O líder supremo do Irã, Mojtaba Khamenei, pediu aos países muçulmanos que se unam contra os Estados Unidos e Israel, em uma mensagem escrita divulgada neste domingo (30), seis meses após o início da guerra no Oriente Médio .
Mojtaba foi ferido nos ataques aéreos que mataram seu pai, Ali Khamenei, no primeiro dia da ofensiva americano-israelense contra o Irã, em 28 de fevereiro. Desde então, ele não voltou a aparecer em público, e as autoridades não divulgaram imagens nem gravações recentes de sua voz.
“A solução para os problemas da Umma [comunidade muçulmana] está na unidade de discurso, na amizade e na cooperação no caminho do bem”, declarou o aiatolá, em uma mensagem publicada na conta do líder supremo no Telegram por ocasião da Semana da Unidade Islâmica, que celebra o aniversário do profeta Maomé.
“Quem quer que seja, independentemente do cargo que ocupe, se fizer algo que provoque divisão entre os muçulmanos e crie conflitos dentro da comunidade muçulmana, consciente ou inconscientemente, voluntária ou involuntariamente, terá servido aos objetivos dos inimigos do islã”, acrescentou.
“Minha recomendação enfática e reiterada aos governantes dos países islâmicos, especialmente aos países da Ásia Ocidental e do Golfo, é: identifiquem seu verdadeiro inimigo, compreendam o plano dele e enfrentem-no”, disse Mojtaba.
A mensagem questionou se os palestinos teriam sido deixados “tão desamparados” caso os muçulmanos estivessem unidos.
Desde a Revolução Islâmica de 1979, as monarquias árabes do Golfo veem a ideologia revolucionária do Irã —incluindo sua retórica antimonárquica e sua influência regional— como uma ameaça a seus sistemas políticos.
Em resposta à ofensiva militar dos EUA e Israel, o Irã atacou instalações americanas em países aliados de Washington na região, como Arábia Saudita, Emirados Árabes Unidos, Jordânia, Kuwait, Qatar e Bahrein.
O líder supremo, que tem a palavra final sobre as principais decisões políticas do Irã, voltou a pedir aos dirigentes e ao povo iraniano que deixem de lado suas diferenças e se unam na luta contra os inimigos declarados do país. Além disso, ressaltou que não se deve permitir “de forma alguma que surjam divergências” entre o povo iraniano.

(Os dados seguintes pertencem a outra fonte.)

Modules complete in this genome:
  Valine/isoleucine biosynthesis, pyruvate => valine / 2-oxobutanoate => isoleucine (M00019)
  Ornithine biosynthesis, glutamate => ornithine (M00028)
  Ectoine biosynthesis, aspartate => ectoine (M00033)
  Citrate cycle, first carbon oxidation, oxaloacetate => 2-oxoglutarate (M00010)
  Citrate cycle, second carbon oxidation, 2-oxoglutarate => oxaloacetate (M00011)
  Leucine biosynthesis, 2-oxoisovalerate => 2-oxoisocaproate (M00432)
  Pyruvate oxidation, pyruvate => acetyl-CoA (M00307)

Related pathways:
  Citrate cycle (TCA cycle); Arginine biosynthesis; Alanine, aspartate and glutamate metabolism; Glycine, serine and threonine metabolism; Cysteine and methionine metabolism; Valine, leucine and isoleucine biosynthesis; Lysine biosynthesis; Lysine degradation; Pyruvate metabolism; Propanoate metabolism; Methane metabolism
[C5 isoprenoid biosynthesis, non-mevalonate pathway (module M00096, partly present)]
1) D-Glyceraldehyde 3-phosphate + Pyruvate <=> 1-Deoxy-D-xylulose 5-phosphate. Pyruvate + D-Glyceraldehyde 3-phosphate <=> 1-Deoxy-D-xylulose 5-phosphate + CO2 (R05636, EC 2.2.1.7). Catalysed by 1-deoxy-D-xylulose-5-phosphate synthase: dxs (CJ193_008860).
2) 1-Deoxy-D-xylulose 5-phosphate <=> 2-C-Methyl-D-erythritol 4-phosphate. Reaction R05688. No gene of this genome is placed on this step.
3) 2-C-Methyl-D-erythritol 4-phosphate <=> 4-(Cytidine 5'-diphospho)-2-C-methyl-D-erythritol. 2-C-Methyl-D-erythritol 4-phosphate + CTP <=> 4-(Cytidine 5'-diphospho)-2-C-methyl-D-erythritol + Diphosphate (R05633, EC 2.7.7.60). Catalysed by 2-C-methyl-D-erythritol 4-phosphate cytidylyltransferase: ispD (CJ193_003420).
4) 4-(Cytidine 5'-diphospho)-2-C-methyl-D-erythritol <=> 2-Phospho-4-(cytidine 5'-diphospho)-2-C-methyl-D-erythritol. 4-(Cytidine 5'-diphospho)-2-C-methyl-D-erythritol + ATP <=> 2-Phospho-4-(cytidine 5'-diphospho)-2-C-methyl-D-erythritol + ADP (R05634, EC 2.7.1.148). Catalysed by 4-diphosphocytidyl-2-C-methyl-D-erythritol kinase: CJ193_002810.
5) 2-Phospho-4-(cytidine 5'-diphospho)-2-C-methyl-D-erythritol <=> 2-C-Methyl-D-erythritol 2,4-cyclodiphosphate. 2-Phospho-4-(cytidine 5'-diphospho)-2-C-methyl-D-erythritol <=> 2-C-Methyl-D-erythritol 2,4-cyclodiphosphate + CMP (R05637, EC 4.6.1.12). Catalysed by 2-C-methyl-D-erythritol 2,4-cyclodiphosphate synthase: ispF (CJ193_003415).
6) 2-C-Methyl-D-erythritol 2,4-cyclodiphosphate <=> 1-Hydroxy-2-methyl-2-butenyl 4-diphosphate. 2-C-Methyl-D-erythritol 2,4-cyclodiphosphate + 2 Reduced ferredoxin <=> 1-Hydroxy-2-methyl-2-butenyl 4-diphosphate + H2O + 2 Oxidized ferredoxin (R08689, EC 1.17.7.1). Catalysed by (E)-4-hydroxy-3-methylbut-2-enyl-diphosphate synthase: ispG (CJ193_002420). Alternatively: 1-Hydroxy-2-methyl-2-butenyl 4-diphosphate + H2O + Oxidized flavodoxin <=> 2-C-Methyl-D-erythritol 2,4-cyclodiphosphate + Reduced flavodoxin (R10859, EC 1.17.7.3). Catalysed by (E)-4-hydroxy-3-methylbut-2-enyl-diphosphate synthase: ispG.
7) 1-Hydroxy-2-methyl-2-butenyl 4-diphosphate <=> Isopentenyl diphosphate. Reaction R05884. No gene of this genome is placed on this step.
8) Isopentenyl diphosphate <=> Dimethylallyl diphosphate. Reaction R01123. No gene of this genome is placed on this step.

[Shikimate pathway, phosphoenolpyruvate + erythrose-4P => chorismate (module M00022, partly present)]
1) Phosphoenolpyruvate + D-Erythrose 4-phosphate <=> 2-Dehydro-3-deoxy-D-arabino-heptonate 7-phosphate. Phosphoenolpyruvate + D-Erythrose 4-phosphate + H2O <=> 2-Dehydro-3-deoxy-D-arabino-heptonate 7-phosphate + Orthophosphate (R01826, EC 2.5.1.54). Catalysed by 3-deoxy-7-phosphoheptulonate synthase: CJ193_001795.
2) 2-Dehydro-3-deoxy-D-arabino-heptonate 7-phosphate <=> 3-Dehydroquinate. 2-Dehydro-3-deoxy-D-arabino-heptonate 7-phosphate <=> 3-Dehydroquinate + Orthophosphate (R03083, EC 4.2.3.4). Catalysed by 3-dehydroquinate synthase: aroB (CJ193_000690).
3) 3-Dehydroquinate <=> 3-Dehydroshikimate. 3-Dehydroquinate <=> 3-Dehydroshikimate + H2O (R03084, EC 4.2.1.10). Catalysed by 3-dehydroquinate dehydratase II: aroQ (CJ193_006030).
4) 3-Dehydroshikimate <=> Shikimate. Reaction R02413. No gene of this genome is placed on this step.
5) Shikimate <=> Shikimate 3-phosphate. Reaction R02412. No gene of this genome is placed on this step.
6) Shikimate 3-phosphate <=> 5-O-(1-Carboxyvinyl)-3-phosphoshikimate. Phosphoenolpyruvate + Shikimate 3-phosphate <=> Orthophosphate + 5-O-(1-Carboxyvinyl)-3-phosphoshikimate (R03460, EC 2.5.1.19). Catalysed by 3-phosphoshikimate 1-carboxyvinyltransferase: aroA (CJ193_009015).
7) 5-O-(1-Carboxyvinyl)-3-phosphoshikimate <=> Chorismate. 5-O-(1-Carboxyvinyl)-3-phosphoshikimate <=> Chorismate + Orthophosphate (R01714, EC 4.2.3.5). Catalysed by chorismate synthase: aroC (CJ193_000680).

[Ornithine-ammonia cycle (module M00978, partly present)]
1) Ammonia <=> L-Glutamine. ATP + L-Glutamate + Ammonia <=> ADP + Orthophosphate + L-Glutamine (R00253, EC 6.3.1.2). Catalysed by glutamine synthetase: glnA (CJ193_008670).
2) L-Glutamine <=> Carbamoyl phosphate. 2 ATP + L-Glutamine + HCO3- + H2O <=> 2 ADP + Orthophosphate + L-Glutamate + Carbamoyl phosphate (R00575, EC 6.3.5.5). Catalysed by carbamoyl-phosphate synthase large subunit: carB (CJ193_000735); carbamoyl-phosphate synthase small subunit: carA (CJ193_000730).
3) Carbamoyl phosphate <=> L-Citrulline. Carbamoyl phosphate + L-Ornithine <=> Orthophosphate + L-Citrulline (R01398, EC 2.1.3.3). Catalysed by ornithine carbamoyltransferase: argF (CJ193_002105).
4) L-Citrulline <=> N-(L-Arginino)succinate. ATP + L-Citrulline + L-Aspartate <=> AMP + Diphosphate + N-(L-Arginino)succinate (R01954, EC 6.3.4.5). Catalysed by argininosuccinate synthase: argG (CJ193_001950).
5) N-(L-Arginino)succinate <=> L-Arginine. N-(L-Arginino)succinate <=> Fumarate + L-Arginine (R01086, EC 4.3.2.1). Catalysed by argininosuccinate lyase: argH (CJ193_002090).
6) L-Arginine <=> CO2 + Ammonia. Reaction R13308. No gene of this genome is placed on this step.

[Further reactions]
Acetyl-CoA <=> Acetoacetyl-CoA. 2 Acetyl-CoA <=> CoA + Acetoacetyl-CoA (R00238, EC 2.3.1.9). Catalysed by acetyl-CoA C-acetyltransferase: CJ193_001155.
Isochorismate <=> 2-Succinyl-5-enolpyruvyl-6-hydroxy-3-cyclohexene-1-carboxylate. Isochorismate + 2-Oxoglutarate <=> 2-Succinyl-5-enolpyruvyl-6-hydroxy-3-cyclohexene-1-carboxylate + CO2 (R08165, EC 2.2.1.9). Catalysed by 2-succinyl-5-enolpyruvyl-6-hydroxy-3-cyclohexene-1-carboxylate synthase: menD (CJ193_006965).
(1R,6R)-6-Hydroxy-2-succinylcyclohexa-2,4-diene-1-carboxylate <=> 2-Succinylbenzoate. 2-Succinylbenzoate + H2O <=> (1R,6R)-6-Hydroxy-2-succinylcyclohexa-2,4-diene-1-carboxylate (R04031, EC 4.2.1.113). Catalysed by o-succinylbenzoate synthase: CJ193_006960.
Glycolate + Oxygen <=> Glyoxylate + Hydrogen peroxide (R00475, EC 1.1.3.15). Catalysed by glycolate dehydrogenase FAD-linked subunit: CJ193_004390.
Glycine <=> L-Serine. 5,10-Methylenetetrahydrofolate + Glycine + H2O <=> Tetrahydrofolate + L-Serine (R00945, EC 2.1.2.1). Catalysed by glycine hydroxymethyltransferase: glyA (CJ193_003100).
Glycine <=> Ammonia. Glycine + Tetrahydrofolate + NAD+ <=> 5,10-Methylenetetrahydrofolate + Ammonia + CO2 + NADH + H+ (R01221, EC 1.4.1.27). Catalysed by glycine cleavage system P protein (glycine dehydrogenase): gcvP (CJ193_006265); dihydrolipoyl dehydrogenase: lpdA (CJ193_008715); glycine cleavage system T protein (aminomethyltransferase): gcvT (CJ193_006270); glycine cleavage system H protein: gcvH (CJ193_006275).
Riboflavin <=> FMN. ATP + Riboflavin <=> ADP + FMN (R00549, EC 2.7.1.26). Catalysed by riboflavin kinase / FMN adenylyltransferase: CJ193_002355.
FMN <=> FAD. ATP + FMN <=> Diphosphate + FAD (R00161, EC 2.7.7.2). Catalysed by riboflavin kinase / FMN adenylyltransferase: CJ193_002355.
Demethylmenaquinol <=> Menaquinol. Demethylmenaquinol + S-Adenosyl-L-methionine <=> Menaquinol + S-Adenosyl-L-homocysteine (R09736, EC 2.1.1.163). Catalysed by demethylmenaquinone methyltransferase / 2-methoxy-6-polyprenyl-1,4-benzoquinol methylase: CJ193_006975.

Na sexta-feira (28), Mojtaba havia afirmado que “cometer qualquer ato que prejudique a coesão social é proibido”. Também defendeu a desdolarização gradual da economia iraniana e o fortalecimento da produção para reativar a economia, após meses de bloqueio naval americano e décadas de sanções internacionais.
Segundo fontes do círculo íntimo de Mojtaba ouvidas pela agência Reuters, seu rosto foi desfigurado no ataque aéreo de 28 de fevereiro, e ele sofreu lesões signficativas em ao menos uma das pernas.
A ausência pública de Mojtaba e a ascensão de figuras veteranas da Guarda Revolucionária Iraniana a cargos de poder alimentaram especulações de que ele esteja morto, debilitado ou que não exerça plenamente as funções de líder supremo.
Na quarta-feira (26), o presidente dos Estados Unidos, Donald Trump, afirmou acreditar que Mojtaba continua vivo. “Não acho que ele esteja morto. Ele ficou gravemente ferido. O lado esquerdo do corpo, o braço, a perna, tudo. Ele ficou gravemente ferido. Mas não acho que esteja morto”, disse.